If you would like to see the explain for the first query I can provide it but it will be in the afternoon :slight_smile:

Do anybody has any suggestions here?

Complicated use-case take more time and most of us here are not paid to do that while you probably are by your employer. So sometimes you need to be patient.

1 - Doing $in on 1000 element is probably expensive no matter what
2 - If this is a very frequent use-case, it might be worth while to keep lastUpdated per idObject in a separate collection, some kind of computed pattern
3 - Do you really need the object idObject that holds the single field _id?
4 - It might help simplifying the $filter to

{ 'input' : '$coll.idObject._id', as : 'id', cond : { $in : [ '$$id', <array of IDs> ] }

Hello Steeve!
I’m not pushing you to answer, just trying to find a solution for that, and wanted to refresh that topic after a month :slight_smile:

I was thinking about it, as lowering it up to 100 elements fastens up the query a little bit, but running it 10 times makes it similar in elapsed execution time.

That’s good idea.
Everything I do up to the $group stage is working extremely fast. Sometimes, after the penultimate step I have up to 120k records, and then we have a grouping which takes 10 seconds.
I thought that maybe grouping it in Java would be more efficient.
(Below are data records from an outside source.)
MCP1 (SGD:S000005754)
GO-CAM causal activity model. Organism: Saccharomyces cerevisiae S288C.

Annotated activities:
- MCP1 has no recorded molecular function [GO_REF:0000015]
- MCP1 acts in mitochondrion organization [PMID 23781023]
- MCP1 acts in lipid homeostasis [PMID 23781023]
Other statements:
- MCP1 (located in mitochondrial membrane) [PMID 23781023]
- MCP1 (located in mitochondrial outer membrane) [PMID 23781023]
- MCP1 (located in mitochondrion) [PMID 14562095]
Rcc1l (MGI:MGI:2137600)
GO-CAM causal activity model. Organism: Mus musculus.

Other statements:
- Rcc1l (located in mitochondrion) [PMID 18614015]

The main idea behind that query is to get lastUpdated for externalId grouped by _id.
Maybe keeping it in different collection will be that I’m looking for. Or I will find another solution to get that information and keep it updated.

It keeps the ID type information along with the ID in string, I have not mentioned it in example object body, sorry.

I will give it a go! :slight_smile:

I also tried to get that information without filtering, it is around 1kk documents to scan for some externalId before the $group stage, and it takes up to 10 seconds to group it by lastUpdated.
Getting the documents is ~0.1/2 sec per externalId cause it is using index.
After that, grouping slows down significantly. Thank you for your ideas, I’ll try something tomorrow.